Canan Hoca’nın açıklamalarını artık biraz üzüntüyle izliyorum. Depresyonu sadece bağırsaklara ve faydalı-zararlı bakterilere bağlamak, sorunu turşu yiyerek çözmek gibi önerleri de tartışmak istemiyorum! Sorun bu tür talkshow türü yorumlardan çok daha ciddi. Sadece bizim toplum değil, dünyadaki tüm toplumların sorunu. Hekimler arasındaki bu tür tartışmaların yeri medya değil, olmamalı. Bir hipoteziniz varsa, bununla ilgili olarak bir araştırma yaparsınız. Oturup araştırmayı kaleme alırsınız, sonra bu çalışmayı hakemli dergilerden birisine gönderirsiniz. O arada da bir bilimsel kongrede sunmak istersiniz.

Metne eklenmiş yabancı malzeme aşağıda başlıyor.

A KEGG organism pathway
Organism: Shewanella sp. Arc9-LZ (Prokaryotes > Bacteria > other Gammaproteobacteria > Shewanella) (part 6 of 8)

[Further reactions]
- (S)-1-Pyrroline-5-carboxylate <=> L-Proline. L-Proline + NAD+ <=> (S)-1-Pyrroline-5-carboxylate + NADH + H+ (R01248, EC 1.5.1.2). Catalysed by pyrroline-5-carboxylate reductase: GUY17_04165, GUY17_15345.
- 3-(Methylthio)propanoyl-CoA <=> 3-(Methylthio)acryloyl-CoA. 3-(Methylthio)propanoyl-CoA + Acceptor <=> 3-(Methylthio)acryloyl-CoA + Reduced acceptor (R11130, EC 1.3.99.41). Catalysed by 3-(methylsulfanyl)propanoyl-CoA dehydrogenase: GUY17_10750, GUY17_11270, GUY17_14685.
- Prephenate <=> 3-(4-Hydroxyphenyl)pyruvate. Prephenate + NAD+ <=> 3-(4-Hydroxyphenyl)pyruvate + CO2 + NADH + H+ (R01728, EC 1.3.1.12). Catalysed by chorismate mutase / prephenate dehydrogenase: tyrA.
- Prephenate <=> L-Arogenate. Oxaloacetate + L-Arogenate <=> L-Aspartate + Prephenate (R01731, EC 2.6.1.57). Catalysed by aromatic-amino-acid transaminase: GUY17_10640.
- alpha-D-Glucose 6-phosphate <=> D-Glucose 1-phosphate. D-Glucose 1-phosphate <=> alpha-D-Glucose 6-phosphate (R00959, EC 5.4.2.2). Catalysed by phosphoglucomutase: GUY17_10040.
- L-Ornithine <=> D-Ornithine (R00672, EC 5.1.1.10). Catalysed by amino-acid racemase: GUY17_09955.
- L-Arogenate <=> L-Phenylalanine. L-Arogenate <=> L-Phenylalanine + H2O + CO2 (R00691, EC 4.2.1.51). Catalysed by chorismate mutase / prephenate dehydratase: GUY17_15615.
- L-Ornithine <=> Putrescine. L-Ornithine <=> Putrescine + CO2 (R00670, EC 4.1.1.17). Catalysed by ornithine decarboxylase: GUY17_18105.
- Thiosulfate <=> Tetrathionate. 2 Thiosulfate + 2 Ferricytochrome c <=> Tetrathionate + 2 Ferrocytochrome c (R00029, EC 1.8.2.2). Catalysed by thiosulfate dehydrogenase: GUY17_18355.
- UDP-N-acetyl-alpha-D-glucosamine <=> UDP-N-acetyl-D-mannosamine (R00420, EC 5.1.3.14). Catalysed by UDP-N-acetylglucosamine 2-epimerase (non-hydrolysing): GUY17_15260.
- Hexadecanoic acid <=> Palmitoyl-CoA. ATP + Hexadecanoic acid + CoA <=> AMP + Palmitoyl-CoA + Diphosphate (R01280, EC 6.2.1.3). Catalysed by long-chain-fatty-acid---CoA ligase: GUY17_01905, GUY17_08400, fadD (GUY17_09045), GUY17_10865, GUY17_16420, GUY17_20520.
- D-Ribose 5-phosphate <=> 5-Phospho-alpha-D-ribose 1-diphosphate. ATP + D-Ribose 5-phosphate <=> AMP + 5-Phospho-alpha-D-ribose 1-diphosphate (R01049, EC 2.7.6.1). Catalysed by ribose-phosphate pyrophosphokinase: GUY17_16580.
- 2-Oxoadipate <=> Glutaryl-CoA. 2-Oxoadipate + CoA + NAD+ <=> Glutaryl-CoA + CO2 + NADH + H+ (R01933, EC 1.2.1.-). Catalysed by dihydrolipoyl dehydrogenase: lpdA; 2-oxoglutarate dehydrogenase E2 component (dihydrolipoamide succinyltransferase): odhB.
- Malonyl-[acyl-carrier protein] + Hexadecanoyl-[acp] <=> 3-Oxostearoyl-[acp]. Hexadecanoyl-[acp] + Malonyl-[acyl-carrier protein] <=> 3-Oxostearoyl-[acp] + Acyl-carrier protein + CO2 (R07762, EC 2.3.1.179, 2.3.1.41). Catalysed by 3-oxoacyl-[acyl-carrier-protein] synthase I: GUY17_01800, fabB; 3-oxoacyl-[acyl-carrier-protein] synthase II: GUY17_01785, fabF.
EMBL GEMs Scardovia inopinata JCM 12537: Sterol Biosynthesis
Organism: Scardovia inopinata JCM 12537
6 reactions and 2 genes.
The model file names no subsystems; reactions are grouped by the subsystem or pathway that their identifiers have in BiGG, VMH, KEGG or MetaCyc.

- ATP + R Mevalonate → ADP + H+ + R 5 Phosphomevalonate in the cytosol. Mevalonate kinase  atp (EC 2.7.1.36), encoded by WP_006292408.1.
- ATP + R 5 Phosphomevalonate → ADP + R 5 Diphosphomevalonate in the cytosol. Phosphomevalonate kinase (EC 2.7.4.2), no gene assigned.
- ATP + R 5 Diphosphomevalonate → ADP + CO2 + Isopentenyl diphosphate + Phosphate in the cytosol. Diphosphomevalonate decarboxylase (EC 4.1.1.33), encoded by WP_006292407.1.
- CTP + R Mevalonate → CDP + H+ + R 5 Phosphomevalonate in the cytosol. Mevalonate kinase  ctp (EC 2.7.1.36), encoded by WP_006292408.1.
- GTP + R Mevalonate → GDP + H+ + R 5 Phosphomevalonate in the cytosol. Mevalonate kinase  gtp (EC 2.7.1.36), encoded by WP_006292408.1.
- UTP + R Mevalonate → H+ + UDP + R 5 Phosphomevalonate in the cytosol. Mevalonate kinase  utp (EC 2.7.1.36), encoded by WP_006292408.1.
  6-Hydroxymethyl-7,8-dihydropterin diphosphate => Dihydropteroate. 6-Hydroxymethyl-7,8-dihydropterin diphosphate + 4-Aminobenzoate <=> Diphosphate + Dihydropteroate (R03067, EC 2.5.1.15). Catalysed by dihydropteroate synthase: folP.
  D-Glucose 1-phosphate => UDP-glucose. UTP + D-Glucose 1-phosphate <=> Diphosphate + UDP-glucose (R00289, EC 2.7.7.9). Catalysed by UTP--glucose-1-phosphate uridylyltransferase: galU (KMS41_12325).
  Thiamin monophosphate => Thiamine. Thiamin monophosphate + H2O <=> Thiamine + Orthophosphate (R02135, EC 3.1.3.1). Catalysed by alkaline phosphatase: KMS41_18950.
  L-Glutamine => Carbamoyl phosphate. 2 ATP + L-Glutamine + HCO3- + H2O <=> 2 ADP + Orthophosphate + L-Glutamate + Carbamoyl phosphate (R00575, EC 6.3.5.5). Catalysed by carbamoyl-phosphate synthase large subunit: carB (KMS41_07380); carbamoyl-phosphate synthase small subunit: carA (KMS41_07370).
  Orotate + 5-Phospho-alpha-D-ribose 1-diphosphate => Orotidine 5'-phosphate. Orotidine 5'-phosphate + Diphosphate <=> Orotate + 5-Phospho-alpha-D-ribose 1-diphosphate (R01870, EC 2.4.2.10). Catalysed by orotate phosphoribosyltransferase: pyrE (KMS41_03110).
  Orotidine 5'-phosphate => UMP. Orotidine 5'-phosphate <=> UMP + CO2 (R00965, EC 4.1.1.23). Catalysed by orotidine-5'-phosphate decarboxylase: pyrF (KMS41_11185).
  Iminoaspartate => Quinolinate. Quinolinate + 2 H2O + Orthophosphate <=> Iminoaspartate + Glycerone phosphate (R04292, EC 2.5.1.72). Catalysed by quinolinate synthase: nadA (KMS41_18295).
  GTP => (8S)-3',8-Cyclo-7,8-dihydroguanosine 5'-triphosphate. GTP + S-Adenosyl-L-methionine + Reduced acceptor <=> (8S)-3',8-Cyclo-7,8-dihydroguanosine 5'-triphosphate + 5'-Deoxyadenosine + L-Methionine + Acceptor (R09394, EC 4.1.99.22). Catalysed by GTP 3',8-cyclase: moaA (KMS41_04580).
  (8S)-3',8-Cyclo-7,8-dihydroguanosine 5'-triphosphate => Precursor Z. (8S)-3',8-Cyclo-7,8-dihydroguanosine 5'-triphosphate + H2O <=> Precursor Z + Diphosphate (R11372, EC 4.6.1.17). Catalysed by cyclic pyranopterin monophosphate synthase: moaC (KMS41_05715).
  Molybdopterin => Adenylated molybdopterin. ATP + Molybdopterin <=> Diphosphate + Adenylated molybdopterin (R09726, EC 2.7.7.75). Catalysed by molybdopterin adenylyltransferase: mog (KMS41_14935).
  ADP => ATP. ATP + NDP <=> ADP + Nucleoside triphosphate (R00331, EC 2.7.4.6). Catalysed by nucleoside-diphosphate kinase: ndk.
  5,10-Methylenetetrahydrofolate <=> 5,10-Methenyltetrahydrofolate. 5,10-Methylenetetrahydrofolate + NADP+ <=> 5,10-Methenyltetrahydrofolate + NADPH (R01220, EC 1.5.1.5). Catalysed by methylenetetrahydrofolate dehydrogenase (NADP+) / methenyltetrahydrofolate cyclohydrolase: folD (KMS41_16110).
  5,10-Methenyltetrahydrofolate <=> 10-Formyltetrahydrofolate. 5,10-Methenyltetrahydrofolate + H2O <=> 10-Formyltetrahydrofolate + H+ (R01655, EC 3.5.4.9). Catalysed by methylenetetrahydrofolate dehydrogenase (NADP+) / methenyltetrahydrofolate cyclohydrolase: folD.
  7,8-Dihydroneopterin 3'-triphosphate => 7,8-Dihydroneopterin. 7,8-Dihydroneopterin 3'-triphosphate + 3 H2O <=> 7,8-Dihydroneopterin + 3 Orthophosphate (R04620, EC 3.1.3.1). Catalysed by alkaline phosphatase: KMS41_18950.
  Phylloquinone => Phylloquinol. Phylloquinone + NADH + H+ <=> Phylloquinol + NAD+ (R03816, EC 1.6.5.2). Catalysed by NAD(P)H dehydrogenase (quinone): wrbA (KMS41_22345).
  GTP => 7,8-Dihydroneopterin 3'-triphosphate. GTP + H2O <=> 7,8-Dihydroneopterin 3'-triphosphate + Formate (R00424, EC 3.5.4.16). Catalysed by GTP cyclohydrolase IA: folE (KMS41_05340).
  7,8-Dihydroneopterin 3'-triphosphate => 6-Pyruvoyltetrahydropterin. 7,8-Dihydroneopterin 3'-triphosphate <=> 6-Pyruvoyltetrahydropterin + Triphosphate (R04286, EC 4.2.3.12). Catalysed by 6-pyruvoyltetrahydropterin/6-carboxytetrahydropterin synthase: queD (KMS41_10025).
  Menaquinone => Menaquinol. Menaquinone + H+ + NADH <=> Menaquinol + NAD+ (R02964, EC 1.6.5.2). Catalysed by NAD(P)H dehydrogenase (quinone): wrbA.
  4-Amino-5-hydroxymethyl-2-methylpyrimidine => 4-Amino-2-methyl-5-(phosphooxymethyl)pyrimidine. ATP + 4-Amino-5-hydroxymethyl-2-methylpyrimidine <=> ADP + 4-Amino-2-methyl-5-(phosphooxymethyl)pyrimidine (R03471, EC 2.7.1.49). Catalysed by hydroxymethylpyrimidine/phosphomethylpyrimidine kinase: thiD.
  Enzyme N6-(dihydrolipoyl)lysine <=> Enzyme N6-(lipoyl)lysine. Enzyme N6-(dihydrolipoyl)lysine + NAD+ <=> Enzyme N6-(lipoyl)lysine + NADH + H+ (R07618, EC 1.8.1.4). Catalysed by dihydrolipoyl dehydrogenase: lpdA (KMS41_05625), lpdA (KMS41_10380), lpdA (KMS41_14820).
  Pyridoxal <=> Pyridoxal phosphate. ATP + Pyridoxal <=> ADP + Pyridoxal phosphate (R00174, EC 2.7.1.35). Catalysed by pyridoxine kinase: pdxY (KMS41_09695).
  L-Methionine => S-Adenosyl-L-methionine. Orthophosphate + Diphosphate + S-Adenosyl-L-methionine <=> ATP + L-Methionine + H2O (R00177, EC 2.5.1.6). Catalysed by S-adenosylmethionine synthetase: metK (KMS41_11330).
  Nicotinamide => Nicotinate. Nicotinamide + H2O <=> Nicotinate + Ammonia (R01268, EC 3.5.1.19). Catalysed by nicotinamidase/pyrazinamidase: pncA (KMS41_07260).
  Nicotinate => Nicotinate D-ribonucleotide. Nicotinate D-ribonucleotide + Diphosphate + ADP + Orthophosphate <=> Nicotinate + 5-Phospho-alpha-D-ribose 1-diphosphate + ATP + H2O + H+ (R01724, EC 6.3.4.21). Catalysed by nicotinate phosphoribosyltransferase: pncB (KMS41_00560).
  Cob(I)alamin => Cobamide coenzyme. ATP + Cob(I)alamin <=> Triphosphate + Cobamide coenzyme (R01492, EC 2.5.1.17). Catalysed by cob(I)alamin adenosyltransferase: cobO.
  Pyridoxine <=> Pyridoxine phosphate. ATP + Pyridoxine <=> ADP + Pyridoxine phosphate (R01909, EC 2.7.1.35). Catalysed by pyridoxine kinase: pdxY.
  Reduced FMN => Dimethylbenzimidazole. Reduced FMN + Oxygen <=> Dimethylbenzimidazole + D-Erythrose 4-phosphate + H2O (R09083, EC 1.13.11.79). Catalysed by 5,6-dimethylbenzimidazole synthase: bluB (KMS41_01190).
  Octanoic acid => [Lipoyl-carrier protein E2]-N6-octanoyl-L-lysine. ATP + Octanoic acid + Lipoyl-carrier protein E2 <=> [Lipoyl-carrier protein E2]-N6-octanoyl-L-lysine + AMP + Diphosphate (R12429, EC 6.3.1.20). Catalysed by lipoate---protein ligase: KMS41_04605.

[Other genes on the map]
  folK (KMS41_04875): 2-amino-4-hydroxy-6-hydroxymethyldihydropteridine diphosphokinase [K00950; EC 2.7.6.3]

[Modules complete in this genome]
  Adenine ribonucleotide biosynthesis, IMP => ADP,ATP (M00049)
  Pyrimidine ribonucleotide biosynthesis, UMP => UDP/UTP,CDP/CTP (M00052)
  Glutathione biosynthesis, glutamate => glutathione (M00118)
  Coenzyme A biosynthesis, pantothenate => CoA (M00120)
  Lipoic acid biosynthesis, plants and bacteria, octanoyl-ACP => dihydrolipoyl-E2/H (M00881)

Oradaki sunumda konunun uzmanları sizi dinler, onayladıkları noktalarda onaylar, akıllarına yatmayan noktalarda da sorularını sorar. Ondan sonra o düzeltmelerini yapar. Yayın, hakemli bir dergide çıkar. Bu artık uluslararası standartlarda yapılmış bir araştırmadır ve herkes bunu uygular.

– Karatay’a temel eleştiriniz, araştırma bulgularını önünüze koymadan konuşması mı?

Evet, somut kanıtlar olmadan konuşmamalı.

– Siz Karatay’ın şeker yükleme testine karşı çıkmasını da eleştiriyorsunuz değil mi?

“Şeker yükleme testini yaptıranların çocukları şeker hastası olur, kalbi delik olur” diyorsanız, bunu kanıtlamanız lazım. Tıpta gelişigüzel konuşma hakkınız yok. İnsan hayatıyla ilişkili olarak karar veren ve daha sonra hesap sorulmayan mesleklerden biri hâkimlik, diğeri de hekimlik. Bir hasta, gelip sizi bir otorite olarak aldığı zaman, ağzınızdan çıkacak her kelimeyi izler. Söylediğiniz bir kelimeye takılır, sabaha kadar uyumaz. Canan Hoca’nın, glikoz tolerans testi yapılmış annelerin çocuklarının verilen glikoza bağlı olarak diyabet olduğuna dair kendi klinik araştırmasını ya da literatüre ilişkin araştırmasını bekliyorum. Baktım ama bulamadım.

– Ama Karatay depresyon ilaçlarının aşırı yaygınlaşmasını eleştirmekte haklı değil mi?

Depresyon ilaç tüketiminin aşırı olduğuna katılıyorum. Bunun temel nedeni, gelişen teknolojinin insanlara getirdiği yeni hayat modeli. İnsanlar artık çok daha uzun saatler çalışıyor, daha uzun süre kapalı ortamlarda kalıyor, daha hareketsiz ve daha stresli. Mesaj-mail trafiği de düşük yoğunluklu stresi tüm güne yaydı. İnsanlar artık sürekli çalışan, sürekli izlenen ve sürekli uyarı ve emirlerle sürekli yönetilen modern köleler haline geldi ve tüm toplumlarda depresyon patladı. İlaç kullanımı da arttı. Ancak bu durum tek başına bu kadar aşırı ilaç kullanımını izah etmez. Sorunu psikoterapik rehabilitasyonlarla çözümlenebilecek birçok insan hemen ilaca yönlendiriliyor. Aşırı miktarda gereksiz, indikasyonsuz ilaç tüketimi var. Bu ilaçlar duyguları etkileyen ilaçlar, stres ve üzüntüleri azaltırken sevinç ve mutlulukları da buduyor. Çalışma koşullarının biraz daha düzeltilmesi, işyerlerinde çalışana psikolojik danışmanlık sağlanması gibi önlemler, sorunların çözümünde çok önemli rol oynayabilir.